From the ML framework perspective it would be awesome if we put the stochastic learning of EmpiricalRisk models into your package where it makes sense. Regression.jl deals with full batch learning of empirical risks models pretty well, but the stochastic side could need some love.

EDIT: as a sidenote it is EmpiricalRisks.deriv(loss, p, y) now

tbreloff commented 9 years ago

Yes the stochastic side is not ideal. I can believe that it's perfectly fine for certain batch algorithms. However the "tight time constraints" are something that could be a very important deciding factor for me. I'm willing to give it a chance, but I can't promise I'll like it.

Evizero commented 9 years ago

Maybe to give this a little more context. I use the loss, penalizer etc .. functors of EmpiricalRisks.jl to define the SVM's structure in my KSVM.jl package. Using this it is pretty easy to build SVM specifications in a lego-type manner. Also all the solvers of Regression.jl (like BFGS) for solving all kinds of linear SVMs in the primal just work for free. If now a package comes along that implements stochastic gradient descent etc for these formulations it would be available for my SVM package as well. Also it enables the possibility for specialized algorithms for specific combinations of loss and penalizer. For example I implement a dual coordinate descent algorithm but that only works for HingeLoss or SqrHingeLoss and L2 penalization.

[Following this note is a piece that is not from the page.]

Column: 13578_2021_531_MOESM7_ESM.xlsx-738_non-specific_gene_length-Gene_name
Caption: numbers of exons and introns, and transcript lengths were retrieved from a dataset for 3**7**  Additional file 7: Table S9. Transcript lengths of 5283 neural genes, 738 non-specific genes and 7238 non-neural genes
Genes (734): WEE1, HCN1, CHRNA5, IMPACT, GADD45A, HTR7, BMAL1, RDH13, GPNMB, GAL, ARC, CNGB1, OGDH, HTR3A, FMOD, HTRA2, RAP1A, ADORA2A, SLC25A4, SPINT1, ATN1, MYO1D, MID1, APOE, RAB17, LEFTY1, ADCY10, POLR2M, ACVRL1, PARD3, PSD2, ACTN2, CHRNA2, CCKAR, MAL, NPY, IGF2, YKT6, NFATC4, CDX2, TGFB1, PCDHB15, MFSD8, RILPL1, ATP5F1C, HEPACAM, IFNGR1, BAG3, SYTL3, TBCE, MAN2A1, MACO1, APOA4, PPARG, NDUFS3, ADAM8, ATP7A, COMT, ARL4A, TMEM134, ALB, CFLAR, PLCG1, BMPR1A, GPR149, BMP4, MAGI1, SYNM, NNAT, SSTR4, IGF2BP1, TBX3, JAM3, KIF26A, GFRAL, UBE4B, PEX6, BMP7, BMP5, CAMK2N1, SF3A2, WRN, FOXA1, PLXNC1, KCND2, RAPSN, ADGRG6, ARL5C, NPAS2, PPP1CA, IER2, PLXND1, ACVR1B, TWF2, AGFG1, NPHP1, KCNJ11, ANK1, ANKRD27, GOT2, AGT, XBP1, GPR35, TSPOAP1, HOXD10, DAPK3, FSTL3, MAL2, SLC38A2, BCL11A, NQO1, SYT8, ELL3, ATP2B4, SEMA3A, PKP4, S100A1, GRB10, ERC2, SNCAIP, NCMAP, TSPEAR, RIPOR2, SATB2, TUBA1A, PPARA, AP2M1, CLDN19, CCDC30, OLFM4, RGS19, CA13, CIB1, DIO2, REEP6, ETV4, VAMP7, PPP1R13B, RAP1GAP, SCN3A, HNRNPR, DUSP10, CHODL, SLC4A7, KREMEN1, MAPK8IP2, STAMBP, ADAM21, IGHMBP2, UNC13C, RGS10, CXCL12, P2RY12, OBSL1, EFNA1, RIMS3, CYBA, DOCK4, BTBD10, MAF1, SLC11A2, TNC, EDIL3, CAMK2B, MYRIP, GLRX2, MYOC, ERBB3, GFRA3, FGF21, SV2C, CYCS, STX19, SYT6, ADORA1, MKS1, NRG1, KCNIP2, CDC50A, HPN, PRKD1, TG, GALNT6, JPH4, WDR19, PRRX1, IGSF9, ITGB1, PDLIM5, RPGRIP1L, DIABLO, SCN4A, MERTK, MCOLN3, CDK6, APBA2, MICALL2, CD27, MUSK, BLVRB, AQP11, NKX2-5, RIMS1, CYGB, PTPRC, NRG3, F2, FLRT3, TRIM32, HOMER1, ATP8B1, G6PD, PLPPR4, WNT9A, SEMA4B, CEACAM16, LZTS3, WNT11, CYP17A1, MAP3K5, ELK1, FBXO31, YBX2, RNF6, NSG1, CROCC, LPAR3, TBX6, CMTM8, SHC1, MFRP, LAMB1, PDE1A, IDH2, PIK3R1, VDAC2, SSH3, TNFRSF1B, IL31RA, AP3M1, APAF1, COX5A, IAPP, MME, STAR, OGN, CHRNA7, ESPN, ITGA3, TIAM1, FAS, HMG20B, COL3A1, P2RY1, ACAD9, C4B, KCNA4, GIP, TGFB3, BTG3, GAS1, PIGT, PM20D1, SIGMAR1, CA2, SPAST, LGALS1, GLDN, RNF112, KCNK1, AREG, GPRC5B, TRPV4, EDNRB, CASP2, BCL6, SLC22A2, TRIM11, GUCA2B, AP3S2, GJB2, ATP5PB, TMEM100, MCF2, CCDC120, CALY, DIO3, ITGA1, MEOX2, ALDH1A2, HIP1R, HOXC8, MDH2, SHANK2, MED1, KCNE3, CASP8, MEAK7, TLE6, TENM1, TNFRSF21, GPR173, BIN1, SYNJ2, KCNMB2, MMD, SLC38A7, CA7, SNAP23, MYEF2, CSF1R, NRTN, PSPH, KCNC2, RETREG1, TP53BP2, NDUFA10, PSPN, HMGXB4, NOG, CCL5, UQCRFS1, ECM2, HAAO, LGMN, VSTM2L, AGER, LHFPL5, PCSK9, IL2, PMP22, CCN3, BMPR1B, C4A, SLC9A1, TFAP2C, SHISA7, CBLN1, HOMER2, TULP3, EFHD1, RELA, IKBKG, PPP1R9A, CLDN11, KLHL14, BCL2L11, TERT, BCL11B, PEX7, STAT1, EDN3, PDC, NLRP8, BCL6B, CAPN2, CLCF1, C9, STX2, SLC6A20, CRTC1, NRN1L, ATP6V1B2, LRP12, RP1L1, SPINK5, LRFN4, SPTA1, P2RX7, GPR75, TBCC, ANXA2, UQCRC1, DAXX, GRIN2C, LLPH, CLN8, CAMK1, CDK16, GP5, HEY2, KCNN2, GATA3, ASPN, WNT8A, EGLN3, SYT15, APOA5, HSPA2, CEL, CHRNB2, MPP1, GDF5, HOXD9, B2M, APBB1, HTR2A, EFNA4, RIMS2, SYNPO, ARHGEF12, DHRS3, GHRL, SRF, HOXC6, SLC8A1, BGLAP, LIG4, FA2H, CUL7, DHODH, GABARAPL1, SEMA4A, PVALB, SSH1, ALKAL1, SLC25A5, LEP, VPS35, WFS1, SYTL1, DMD, CDC34, PRXL2B, TTR, CTF1, TULP1, MPL, SYNGR2, SLC8A3, SOD1, IFT27, WNK1, ACTN4, PJVK, GPR88, SDK2, FASLG, OSTN, PITPNA, KLK8, SEMA3B, ANXA3, RARB, HNMT, MBD1, MATN2, PFN1, PPP1R1A, BID, INPP5J, APLNR, PLCB1, TRPM5, TPPP, FLT1, LRFN3, VEGFA, IDO1, UBA6, TBK1, IFNG, TACR3, BNIP3, SSTR3, SCN9A, PAK4, GTF2I, EIF4ENIF1, RTN4IP1, SEMA6B, FAIM2, NTNG2, KLHL1, CRYAB, SSTR1, SST, CTHRC1, EEF2K, GATA2, BMP2, IGFBP4, SPON2, CLMN, SLC6A13, PPARD, TNN, GRIK3, HSPD1, NLRP5, MRTFA, MAGEE1, SUCLA2, POLG, ZNF24, BAIAP2, GHRH, CMKLR2, UQCR10, FOSL1, WNT16, CIT, STX11, KCNK2, SEMA4D, CHRNB3, XK, LRP1, RAB11A, ANP32B, B4GALT2, EPO, S100A4, CD59, NGRN, ATP1B3, DAG1, SDHA, NCF1, MAP4, KCNN3, HOXC10, PLA2G10, GPR183, MAP2K1, KCND1, AHCYL2, ITGA8, KIF4A, CHP1, ATP8A2, MYH14, AGO2, SLC6A12, GRK4, TMPRSS5, TEAD3, MMP9, LRRN4, UQCRC2, PLA2G6, KIRREL1, SGK1, SMAD5, SMARCA1, JAG2, S100A6, ACSBG1, CHRM2, MTCH1, ARG1, KCNA2, IDH3A, PTGDR2, KNCN, APOB, GOLGA4, WNT9B, ADNP2, SCRG1, CHRNA1, KCNMB4, IL1RAP, TMPRSS3, ENDOG, ASTN2, CXADR, FRY, COBL, UHMK1, GOPC, G3BP2, TANC1, CEBPB, SCN7A, TAL1, LDB1, INPP5K, FOXO6, PLLP, ORAI2, NIF3L1, OSBP2, UCN3, NOTCH3, CASP5, CSF3, ANGPT1, ADCY4, CHRNA4, TRAK2, FAM162A, SYPL2, SEMA7A, VDAC1, KCNH2, TP63, CPEB3, LRP4, MDH1, FBXW8, ONECUT2, MYL7, STRN3, UBE2V2, NTF4, NPTXR, NTN4, ILK, HDAC9, RNF40, CAMSAP3, STAP1, FMN1, DCDC2, AP3B1, TBX21, CITED1, IL13, DRP2, MAP3K11, ITGA2, CCR2, PDE2A, HOXD1, SH3KBP1, FGF20, OXTR, PDE1B, DPF3, GSDME, ZDHHC5, SPEN, TMEM106B, CCDC66, CHRM3, WNT10A, MFF, CYBB, FGGY, NDUFS7, UBXN1, FN1, GAPDH, TNFRSF12A, LYNX1, CD40, EPYC, ADA, TLR2, CDK5RAP1, ATP2B1, ZNF385A, CSF1, CHRNA3, LAMA2, CORO1A, THY1, TBX20, GRB7, STMN3, NFIB, ASAP1, CCL3, STX3, ATP6V1B1, NEURL1, UTRN, SNCA, PDE9A, GOT1, HHIP, MLPH, DUSP5, SPTB, ARPC3, KDR, ADCY9, KCNJ14, RASGRP2, CNIH3, DOK2, KCNA3, FRMD7, ANKRD1, SEMA6C, STRN4, LHX1, PTK6, BRSK1, BAX, RAB35, CAMSAP2, LRP11, LTA, PDE4B, FLNA, SYT10, ARHGEF28, LST1, CACYBP, SLC31A1, TOR1A, HCN3, KCNA6, LIF, GJA1, TMTC3, IL6, APOA1, HERPUD1, DOK4, ADD3, HCN4, PRKCH, ATP5F1A, RETREG3, LAMB2, NHERF1, GFI1, WIF1, EIF2AK3, CUX1, HSPB1, HAND2, CX3CR1, LGI3, ADRA2B, CLIC5, CTNNA1, CNN3, USH1G, DYRK1A, PTGS1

Evizero commented 9 years ago

However the "tight time constraints" are something that could be a very important deciding factor for me. I'm willing to give it a chance, but I can't promise I'll like it.

Well I think the willingness to consider it is enough for now. Looking at your initial list, I think we have quite a few other conceptual things to solve before we should actually reach a final decision on it. So I don't think we should refactor any code right now,.